INSTRUCTIONS TO FOLLOW:
From the first entry to the last, transcribe everything exactly.
### RECORDS SHOWN ###
[Steroid hormone biosynthesis, cholesterol => pregnenolone => progesterone (module M00107, complete in this genome)]
1. Cholesterol <=> 20alpha-Hydroxycholesterol. Cholesterol + Oxygen + 2 H+ + 2 Reduced adrenal ferredoxin <=> 20alpha-Hydroxycholesterol + H2O + 2 Oxidized adrenal ferredoxin (R01454, EC 1.14.15.6). Catalysed by cholesterol monooxygenase (side-chain-cleaving): CYP11A1 (141995066).
2. 20alpha-Hydroxycholesterol <=> 20alpha,22beta-Dihydroxycholesterol. 20alpha-Hydroxycholesterol + Oxygen + 2 Reduced adrenal ferredoxin + 2 H+ <=> 20alpha,22beta-Dihydroxycholesterol + H2O + 2 Oxidized adrenal ferredoxin (R04854, EC 1.14.15.6). Catalysed by cholesterol monooxygenase (side-chain-cleaving): CYP11A1.
3. From the substrate of step 1: Cholesterol <=> 22(R)-Hydroxycholesterol. Cholesterol + Oxygen + 2 Reduced adrenal ferredoxin + 2 H+ <=> 22(R)-Hydroxycholesterol + H2O + 2 Oxidized adrenal ferredoxin (R02723, EC 1.14.15.6). Catalysed by cholesterol monooxygenase (side-chain-cleaving): CYP11A1.
4. 22(R)-Hydroxycholesterol <=> 20alpha,22beta-Dihydroxycholesterol. 22(R)-Hydroxycholesterol + Oxygen + 2 Reduced adrenal ferredoxin + 2 H+ <=> 20alpha,22beta-Dihydroxycholesterol + H2O + 2 Oxidized adrenal ferredoxin (R04855, EC 1.14.15.6). Catalysed by cholesterol monooxygenase (side-chain-cleaving): CYP11A1.
5. 20alpha,22beta-Dihydroxycholesterol <=> Pregnenolone. 20alpha,22beta-Dihydroxycholesterol + Oxygen + 2 Reduced adrenal ferredoxin + 2 H+ <=> 4-Methylpentanal + Pregnenolone + 2 H2O + 2 Oxidized adrenal ferredoxin (R03933, EC 1.14.15.6). Catalysed by cholesterol monooxygenase (side-chain-cleaving): CYP11A1.
6. Pregnenolone <=> Progesterone. Pregnenolone + NAD+ <=> Progesterone + NADH + H+ (R02216, EC 1.1.1.145, 5.3.3.1). Catalysed by 3beta-hydroxy-Delta5-steroid dehydrogenase / steroid Delta-isomerase: 141984560.

[Ubiquinone biosynthesis, eukaryotes, 4-hydroxybenzoate + polyprenyl-PP => ubiquinone (module M00128, complete in this genome)]
1. 4-Hydroxybenzoate + all-trans-Polyprenyl diphosphate <=> 4-Hydroxy-3-polyprenylbenzoate. all-trans-Polyprenyl diphosphate + 4-Hydroxybenzoate <=> 4-Hydroxy-3-polyprenylbenzoate + Diphosphate (R05000, EC 2.5.1.39). Catalysed by 4-hydroxybenzoate polyprenyltransferase: COQ2 (141985767).
2. 4-Hydroxy-3-polyprenylbenzoate <=> 3,4-Dihydroxy-5-polyprenylbenzoate. Reaction R08770. No gene of this genome is placed on this step.
3. 3,4-Dihydroxy-5-polyprenylbenzoate <=> 3-Methoxy-4-hydroxy-5-polyprenylbenzoate. 3,4-Dihydroxy-5-polyprenylbenzoate + S-Adenosyl-L-methionine <=> 3-Methoxy-4-hydroxy-5-polyprenylbenzoate + S-Adenosyl-L-homocysteine (R08771, EC 2.1.1.114). Catalysed by polyprenyldihydroxybenzoate methyltransferase / 3-demethylubiquinol 3-O-methyltransferase: COQ3 (141983924).
4. 3-Methoxy-4-hydroxy-5-polyprenylbenzoate <=> 2-Polyprenyl-6-methoxyphenol. 3-Methoxy-4-hydroxy-5-polyprenylbenzoate <=> 2-Polyprenyl-6-methoxyphenol + CO2 (R08772, EC 4.1.1.130). Catalysed by 4-hydroxy-3-methoxy-5-polyprenylbenzoate decarboxylase: COQ4 (141999725).
5. 2-Polyprenyl-6-methoxyphenol <=> 2-Methoxy-6-all-trans-polyprenyl-1,4-benzoquinol. Reaction R13426. No gene of this genome is placed on this step.
6. 2-Methoxy-6-all-trans-polyprenyl-1,4-benzoquinol <=> 5-Methoxy-2-methyl-3-(all-trans-polyprenyl)benzene-1,4-diol. S-Adenosyl-L-methionine + 2-Methoxy-6-all-trans-polyprenyl-1,4-benzoquinol <=> S-Adenosyl-L-homocysteine + 5-Methoxy-2-methyl-3-(all-trans-polyprenyl)benzene-1,4-diol (R09737, EC 2.1.1.201). Catalysed by 2-methoxy-6-polyprenyl-1,4-benzoquinol methylase: COQ5 (141999295).
7. 5-Methoxy-2-methyl-3-(all-trans-polyprenyl)benzene-1,4-diol => 2-Polyprenyl-3-methyl-6-methoxy-1,4-benzoquinone. Reaction R13456. No gene of this genome is placed on this step.
8. 2-Polyprenyl-3-methyl-6-methoxy-1,4-benzoquinone <=> 2-Polyprenyl-3-methyl-5-hydroxy-6-methoxy-1,4-benzoquinone. 2-Polyprenyl-3-methyl-6-methoxy-1,4-benzoquinone + NADH + Oxygen <=> 2-Polyprenyl-3-methyl-5-hydroxy-6-methoxy-1,4-benzoquinone + NAD+ + H2O (R13408, EC 1.14.13.253). Catalysed by 3-demethoxyubiquinone 3-hydroxylase (NADH): COQ7 (141994892).
9. 2-Polyprenyl-3-methyl-5-hydroxy-6-methoxy-1,4-benzoquinone <=> Ubiquinone. 2-Polyprenyl-3-methyl-5-hydroxy-6-methoxy-1,4-benzoquinone + S-Adenosyl-L-methionine <=> Ubiquinone + S-Adenosyl-L-homocysteine (R08781, EC 2.1.1.64). Catalysed by polyprenyldihydroxybenzoate methyltransferase / 3-demethylubiquinol 3-O-methyltransferase: COQ3.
###
SOLUTION FOR THIS TASK:
[Steroid hormone biosynthesis, cholesterol => pregnenolone => progesterone (module M00107, complete in this genome)]
1. Cholesterol <=> 20alpha-Hydroxycholesterol. Cholesterol + Oxygen + 2 H+ + 2 Reduced adrenal ferredoxin <=> 20alpha-Hydroxycholesterol + H2O + 2 Oxidized adrenal ferredoxin (R01454, EC 1.14.15.6). Catalysed by cholesterol monooxygenase (side-chain-cleaving): CYP11A1 (141995066).
2. 20alpha-Hydroxycholesterol <=> 20alpha,22beta-Dihydroxycholesterol. 20alpha-Hydroxycholesterol + Oxygen + 2 Reduced adrenal ferredoxin + 2 H+ <=> 20alpha,22beta-Dihydroxycholesterol + H2O + 2 Oxidized adrenal ferredoxin (R04854, EC 1.14.15.6). Catalysed by cholesterol monooxygenase (side-chain-cleaving): CYP11A1.
3. From the substrate of step 1: Cholesterol <=> 22(R)-Hydroxycholesterol. Cholesterol + Oxygen + 2 Reduced adrenal ferredoxin + 2 H+ <=> 22(R)-Hydroxycholesterol + H2O + 2 Oxidized adrenal ferredoxin (R02723, EC 1.14.15.6). Catalysed by cholesterol monooxygenase (side-chain-cleaving): CYP11A1.
4. 22(R)-Hydroxycholesterol <=> 20alpha,22beta-Dihydroxycholesterol. 22(R)-Hydroxycholesterol + Oxygen + 2 Reduced adrenal ferredoxin + 2 H+ <=> 20alpha,22beta-Dihydroxycholesterol + H2O + 2 Oxidized adrenal ferredoxin (R04855, EC 1.14.15.6). Catalysed by cholesterol monooxygenase (side-chain-cleaving): CYP11A1.
5. 20alpha,22beta-Dihydroxycholesterol <=> Pregnenolone. 20alpha,22beta-Dihydroxycholesterol + Oxygen + 2 Reduced adrenal ferredoxin + 2 H+ <=> 4-Methylpentanal + Pregnenolone + 2 H2O + 2 Oxidized adrenal ferredoxin (R03933, EC 1.14.15.6). Catalysed by cholesterol monooxygenase (side-chain-cleaving): CYP11A1.
6. Pregnenolone <=> Progesterone. Pregnenolone + NAD+ <=> Progesterone + NADH + H+ (R02216, EC 1.1.1.145, 5.3.3.1). Catalysed by 3beta-hydroxy-Delta5-steroid dehydrogenase / steroid Delta-isomerase: 141984560.

[Ubiquinone biosynthesis, eukaryotes, 4-hydroxybenzoate + polyprenyl-PP => ubiquinone (module M00128, complete in this genome)]
1. 4-Hydroxybenzoate + all-trans-Polyprenyl diphosphate <=> 4-Hydroxy-3-polyprenylbenzoate. all-trans-Polyprenyl diphosphate + 4-Hydroxybenzoate <=> 4-Hydroxy-3-polyprenylbenzoate + Diphosphate (R05000, EC 2.5.1.39). Catalysed by 4-hydroxybenzoate polyprenyltransferase: COQ2 (141985767).
2. 4-Hydroxy-3-polyprenylbenzoate <=> 3,4-Dihydroxy-5-polyprenylbenzoate. Reaction R08770. No gene of this genome is placed on this step.
3. 3,4-Dihydroxy-5-polyprenylbenzoate <=> 3-Methoxy-4-hydroxy-5-polyprenylbenzoate. 3,4-Dihydroxy-5-polyprenylbenzoate + S-Adenosyl-L-methionine <=> 3-Methoxy-4-hydroxy-5-polyprenylbenzoate + S-Adenosyl-L-homocysteine (R08771, EC 2.1.1.114). Catalysed by polyprenyldihydroxybenzoate methyltransferase / 3-demethylubiquinol 3-O-methyltransferase: COQ3 (141983924).
4. 3-Methoxy-4-hydroxy-5-polyprenylbenzoate <=> 2-Polyprenyl-6-methoxyphenol. 3-Methoxy-4-hydroxy-5-polyprenylbenzoate <=> 2-Polyprenyl-6-methoxyphenol + CO2 (R08772, EC 4.1.1.130). Catalysed by 4-hydroxy-3-methoxy-5-polyprenylbenzoate decarboxylase: COQ4 (141999725).
5. 2-Polyprenyl-6-methoxyphenol <=> 2-Methoxy-6-all-trans-polyprenyl-1,4-benzoquinol. Reaction R13426. No gene of this genome is placed on this step.
6. 2-Methoxy-6-all-trans-polyprenyl-1,4-benzoquinol <=> 5-Methoxy-2-methyl-3-(all-trans-polyprenyl)benzene-1,4-diol. S-Adenosyl-L-methionine + 2-Methoxy-6-all-trans-polyprenyl-1,4-benzoquinol <=> S-Adenosyl-L-homocysteine + 5-Methoxy-2-methyl-3-(all-trans-polyprenyl)benzene-1,4-diol (R09737, EC 2.1.1.201). Catalysed by 2-methoxy-6-polyprenyl-1,4-benzoquinol methylase: COQ5 (141999295).
7. 5-Methoxy-2-methyl-3-(all-trans-polyprenyl)benzene-1,4-diol => 2-Polyprenyl-3-methyl-6-methoxy-1,4-benzoquinone. Reaction R13456. No gene of this genome is placed on this step.
8. 2-Polyprenyl-3-methyl-6-methoxy-1,4-benzoquinone <=> 2-Polyprenyl-3-methyl-5-hydroxy-6-methoxy-1,4-benzoquinone. 2-Polyprenyl-3-methyl-6-methoxy-1,4-benzoquinone + NADH + Oxygen <=> 2-Polyprenyl-3-methyl-5-hydroxy-6-methoxy-1,4-benzoquinone + NAD+ + H2O (R13408, EC 1.14.13.253). Catalysed by 3-demethoxyubiquinone 3-hydroxylase (NADH): COQ7 (141994892).
9. 2-Polyprenyl-3-methyl-5-hydroxy-6-methoxy-1,4-benzoquinone <=> Ubiquinone. 2-Polyprenyl-3-methyl-5-hydroxy-6-methoxy-1,4-benzoquinone + S-Adenosyl-L-methionine <=> Ubiquinone + S-Adenosyl-L-homocysteine (R08781, EC 2.1.1.64). Catalysed by polyprenyldihydroxybenzoate methyltransferase / 3-demethylubiquinol 3-O-methyltransferase: COQ3.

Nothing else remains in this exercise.